WHAT YOU SHOULD DO
Beginning with the very first line, please reproduce the entries exactly through the line containing "L-Aspartate + Carbamoyl".

# # # # #

Purine and Pyrimidine Biosynthesis in an organism or community that the file does not name
Subsystem of GCF_001718695.1 (allons42/eBiota), a genome-scale metabolic model of an organism or community that the file does not name. It holds 23 reactions and 27 genes.
The model file names no subsystems; reactions are grouped by the subsystem or pathway that their identifiers have in BiGG, VMH, KEGG or MetaCyc.

1. Adenylosuccinate synthase (ADSS), EC 6.3.4.4
   L-Aspartate + GTP + IMP → N6-(1,2-Dicarboxyethyl)-AMP + GDP + 2 H+ + Phosphate  (cytosol)
   Genes: WP_029226527.1 or WP_069239681.1

2. Adenylsuccinate lyase (ADSL1r), EC 4.3.2.2
   N6-(1,2-Dicarboxyethyl)-AMP ⇌ AMP + Fumarate  (cytosol)
   Genes: WP_060236248.1

3. Adenylosuccinate lyase (ADSL2r), EC 4.3.2.2
   (S)-2-[5-Amino-1-(5-phospho-D-ribosyl)imidazole-4-carboxamido]succinate ⇌ 5-Amino-1-(5-Phospho-D-ribosyl)imidazole-4-carboxamide + Fumarate  (cytosol)
   Genes: WP_060236248.1

4. Phosphoribosylaminoimidazolecarboxamide formyltransferase (AICART), EC 2.1.2.3
   10-Formyltetrahydrofolate + 5-Amino-1-(5-Phospho-D-ribosyl)imidazole-4-carboxamide ⇌ 5-Formamido-1-(5-phospho-D-ribosyl)imidazole-4-carboxamide + 5,6,7,8-Tetrahydrofolate  (cytosol)
   Genes: WP_010091365.1

5. IMP cyclohydrolase (IMPC), EC 3.5.4.10
   H2O + IMP ⇌ 5-Formamido-1-(5-phospho-D-ribosyl)imidazole-4-carboxamide  (cytosol)
   Genes: WP_010091365.1

6. Phosphoribosylglycinamide formyltransferase (GARFT), EC 2.1.2.2
   10-Formyltetrahydrofolate + N1-(5-Phospho-D-ribosyl)glycinamide ⇌ N2-Formyl-N1-(5-phospho-D-ribosyl)glycinamide + H+ + 5,6,7,8-Tetrahydrofolate  (cytosol)
   Genes: WP_059981248.1 or WP_069238760.1

7. Phosphoribosylformylglycinamidine synthase (PRFGS), EC 6.3.5.3
   ATP + N2-Formyl-N1-(5-phospho-D-ribosyl)glycinamide + L-Glutamine + H2O → ADP + 2-(Formamido)-N1-(5-phospho-D-ribosyl)acetamidine + L-Glutamate + H+ + Phosphate  (cytosol)
   Genes: WP_069238683.1

8. Phosphoribosylaminoimidazole synthase (PRAIS), EC 6.3.3.1
   ATP + 2-(Formamido)-N1-(5-phospho-D-ribosyl)acetamidine → ADP + 5-amino-1-(5-phospho-D-ribosyl)imidazole + 2 H+ + Phosphate  (cytosol)
   Genes: WP_010091456.1

9. Aspartate carbamoyltransferase (ASPCT), EC 2.1.3.2
   L-Aspartate + Carbamoyl phosphate → N-Carbamoyl-L-aspartate + H+ + Phosphate  (cytosol)
   Genes: WP_010091567.1 or WP_060077174.1

10. Dihydroorotase (DHORTS), EC 3.5.2.3
   (S)-Dihydroorotate + H2O ⇌ N-Carbamoyl-L-aspartate + H+  (cytosol)
   Genes: WP_059878788.1 or WP_060077174.1

11. CTP synthase (glutamine) (CTPS2), EC 6.3.4.2
   ATP + L-Glutamine + H2O + UTP → ADP + CTP + L-Glutamate + 2 H+ + Phosphate  (cytosol)
   Genes: WP_010091971.1

12. Dihydoorotic acid dehydrogenase (quinone8) (DHORD2)
   (S)-Dihydroorotate + Ubiquinone-8 → Orotate + Ubiquinol-8  (cytosol)
   Genes: WP_042583937.1

13. Orotate phosphoribosyltransferase (ORPT), EC 2.4.2.10
   Orotidine 5'-phosphate + Diphosphate ⇌ Orotate + 5-Phospho-alpha-D-ribose 1-diphosphate  (cytosol)
   Genes: WP_069239107.1

14. Glutamine phosphoribosyldiphosphate amidotransferase (GLUPRT), EC 2.4.2.14
   L-Glutamine + H2O + 5-Phospho-alpha-D-ribose 1-diphosphate → L-Glutamate + Diphosphate + 5-Phospho-beta-D-ribosylamine  (cytosol)
   Genes: WP_155121962.1

15. Phosphoribosylglycinamide synthase (PRAGSr), EC 6.3.4.13
   ATP + Glycine + 5-Phospho-beta-D-ribosylamine ⇌ ADP + N1-(5-Phospho-D-ribosyl)glycinamide + H+ + Phosphate  (cytosol)
   Genes: WP_059734037.1 or WP_069238596.1

16. GAR transformylase-T (GART), EC 2.1.2.-
   ATP + Formate + N1-(5-Phospho-D-ribosyl)glycinamide → ADP + N2-Formyl-N1-(5-phospho-D-ribosyl)glycinamide + H+ + Phosphate  (cytosol)
   Genes: WP_069238586.1

17. Dihydroorotic acid (menaquinone-8) (DHORD5)
   (S)-Dihydroorotate + Menaquinone 8 → Menaquinol 8 + Orotate  (cytosol)
   Genes: WP_042583937.1

18. Dihydoorotic acid dehydrogenase  irreversible (DHORDi), EC 1.3.99.11
   (S)-Dihydroorotate + O2 → Hydrogen peroxide + Orotate  (cytosol)
   Genes: WP_042583937.1

19. IMP dehydrogenase (IMPD), EC 1.1.1.205
   H2O + IMP + NAD+ → H+ + NADH + Xanthosine 5'-phosphate  (cytosol)
   Genes: WP_010095688.1 or WP_042584278.1 or WP_059531904.1 or WP_069239597.1 or WP_069239786.1

20. GMP synthase (GMPS), EC 6.3.5.2
   ATP + Ammonium + Xanthosine 5'-phosphate → AMP + GMP + 2 H+ + Diphosphate  (cytosol)
   Genes: WP_060231196.1

21. GMP synthase (GMPS2), EC 6.3.5.2
   ATP + L-Glutamine + H2O + Xanthosine 5'-phosphate → AMP + L-Glutamate + GMP + 2 H+ + Diphosphate  (cytosol)
   Genes: WP_060166077.1 or WP_060231196.1

22. Orotidine-5'-phosphate decarboxylase (OMPDC), EC 4.1.1.23
   H+ + Orotidine 5'-phosphate → CO2 + UMP  (cytosol)
   Genes: WP_069239046.1

23. Phosphoribosylaminoimidazolesuccinocarboxamide synthase (PRASCSi), EC 6.3.2.6
   5-amino-1-(5-phospho-D-ribosyl)imidazole-4-carboxylate + L-Aspartate + ATP → (S)-2-[5-Amino-1-(5-phospho-D-ribosyl)imidazole-4-carboxamido]succinate + ADP + H+ + Phosphate  (cytosol)
   Genes: WP_010090810.1
Lactobacillus fructivorans KCTC 3543 DSM 20203 (ModelSEED/AGORA2_models): Glycolysis / Gluconeogenesis
Organism: Fructilactobacillus fructivorans
13 reactions and 12 genes.
The model file names no subsystems; reactions are grouped by the subsystem or pathway that their identifiers have in BiGG, VMH, KEGG or MetaCyc.

- D-Glycerate 2-phosphate <=> H2O + Phosphoenolpyruvate in the cytoplasm. Enolase (EC 4.2.1.11), encoded by FC73_RS03890.
- ADP + H+ + Phosphoenolpyruvate => ATP + Pyruvate in the cytoplasm. Pyruvate Kinase (EC 2.7.1.40), encoded by FC73_RS01215.
- L-lactate + NAD+ <=> H+ + NADH + Pyruvate in the cytoplasm. L-Lactate Dehydrogenase (EC 1.1.1.27), encoded by FC73_RS06475 or FC73_RS04625.
- ATP + D-glucose => ADP + D-Glucose 6-phosphate + H+ in the cytoplasm. Hexokinase (D-Glucose:ATP) (EC 2.7.1.1, 2.7.1.2), encoded by FC73_RS00670.
- D-Glucose 6-phosphate <=> D-Fructose 6-phosphate in the cytoplasm. Glucose-6-Phosphate Isomerase (EC 5.3.1.9), encoded by FC73_RS04080.
- beta-D-glucose 6-phosphate <=> D-Fructose 6-phosphate in the cytoplasm. beta-D-Glucose 6-phosphate ketol-isomerase (EC 5.3.1.9), encoded by FC73_RS04080.
- ATP + D-Fructose 6-phosphate => ADP + D-Fructose 1,6-bisphosphate + H+ in the cytoplasm. Phosphofructokinase (EC 2.7.1.11), no gene assigned.
- D-Fructose 1,6-bisphosphate <=> Dihydroxyacetone phosphate + Glyceraldehyde 3-phosphate in the cytoplasm. Fructose-Bisphosphate Aldolase (EC 4.1.2.13), encoded by FC73_RS06380.
- Dihydroxyacetone phosphate <=> Glyceraldehyde 3-phosphate in the cytoplasm. Triose-Phosphate Isomerase (EC 5.3.1.1), encoded by FC73_RS03885.
- Glyceraldehyde 3-phosphate + NAD+ + phosphate <=> 3-Phospho-D-glyceroyl phosphate + H+ + NADH in the cytoplasm. Glyceraldehyde-3-Phosphate Dehydrogenase (EC 1.2.1.12, 1.2.1.59), encoded by FC73_RS03875.
- 3-Phospho-D-glycerate + ATP <=> 3-Phospho-D-glyceroyl phosphate + ADP in the cytoplasm. Phosphoglycerate Kinase (EC 2.7.2.3), encoded by FC73_RS03880.
- ATP + beta D-glucose => ADP + beta-D-glucose 6-phosphate + H+ in the cytoplasm. ATPD-glucose 6-phosphotransferase (EC 2.7.1.1), encoded by FC73_RS00670.
- D-Glycerate 2-phosphate <=> 3-Phospho-D-glycerate in the cytoplasm. Phosphoglycerate Mutase (EC 5.4.2.1, 5.4.2.11, 5.4.2.12), encoded by FC73_RS04820 or FC73_RS03530.

Genes: FC73_RS03890, FC73_RS06380, FC73_RS04080, FC73_RS03875, FC73_RS00670, FC73_RS06475, FC73_RS04625, FC73_RS03880, FC73_RS04820, FC73_RS03530, FC73_RS01215, FC73_RS03885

# # # # #

RESULT OF THIS EXERCISE
Purine and Pyrimidine Biosynthesis in an organism or community that the file does not name
Subsystem of GCF_001718695.1 (allons42/eBiota), a genome-scale metabolic model of an organism or community that the file does not name. It holds 23 reactions and 27 genes.
The model file names no subsystems; reactions are grouped by the subsystem or pathway that their identifiers have in BiGG, VMH, KEGG or MetaCyc.

1. Adenylosuccinate synthase (ADSS), EC 6.3.4.4
   L-Aspartate + GTP + IMP → N6-(1,2-Dicarboxyethyl)-AMP + GDP + 2 H+ + Phosphate  (cytosol)
   Genes: WP_029226527.1 or WP_069239681.1

2. Adenylsuccinate lyase (ADSL1r), EC 4.3.2.2
   N6-(1,2-Dicarboxyethyl)-AMP ⇌ AMP + Fumarate  (cytosol)
   Genes: WP_060236248.1

3. Adenylosuccinate lyase (ADSL2r), EC 4.3.2.2
   (S)-2-[5-Amino-1-(5-phospho-D-ribosyl)imidazole-4-carboxamido]succinate ⇌ 5-Amino-1-(5-Phospho-D-ribosyl)imidazole-4-carboxamide + Fumarate  (cytosol)
   Genes: WP_060236248.1

4. Phosphoribosylaminoimidazolecarboxamide formyltransferase (AICART), EC 2.1.2.3
   10-Formyltetrahydrofolate + 5-Amino-1-(5-Phospho-D-ribosyl)imidazole-4-carboxamide ⇌ 5-Formamido-1-(5-phospho-D-ribosyl)imidazole-4-carboxamide + 5,6,7,8-Tetrahydrofolate  (cytosol)
   Genes: WP_010091365.1

5. IMP cyclohydrolase (IMPC), EC 3.5.4.10
   H2O + IMP ⇌ 5-Formamido-1-(5-phospho-D-ribosyl)imidazole-4-carboxamide  (cytosol)
   Genes: WP_010091365.1

6. Phosphoribosylglycinamide formyltransferase (GARFT), EC 2.1.2.2
   10-Formyltetrahydrofolate + N1-(5-Phospho-D-ribosyl)glycinamide ⇌ N2-Formyl-N1-(5-phospho-D-ribosyl)glycinamide + H+ + 5,6,7,8-Tetrahydrofolate  (cytosol)
   Genes: WP_059981248.1 or WP_069238760.1

7. Phosphoribosylformylglycinamidine synthase (PRFGS), EC 6.3.5.3
   ATP + N2-Formyl-N1-(5-phospho-D-ribosyl)glycinamide + L-Glutamine + H2O → ADP + 2-(Formamido)-N1-(5-phospho-D-ribosyl)acetamidine + L-Glutamate + H+ + Phosphate  (cytosol)
   Genes: WP_069238683.1

8. Phosphoribosylaminoimidazole synthase (PRAIS), EC 6.3.3.1
   ATP + 2-(Formamido)-N1-(5-phospho-D-ribosyl)acetamidine → ADP + 5-amino-1-(5-phospho-D-ribosyl)imidazole + 2 H+ + Phosphate  (cytosol)
   Genes: WP_010091456.1

9. Aspartate carbamoyltransferase (ASPCT), EC 2.1.3.2
   L-Aspartate + Carbamoyl phosphate → N-Carbamoyl-L-aspartate + H+ + Phosphate  (cytosol)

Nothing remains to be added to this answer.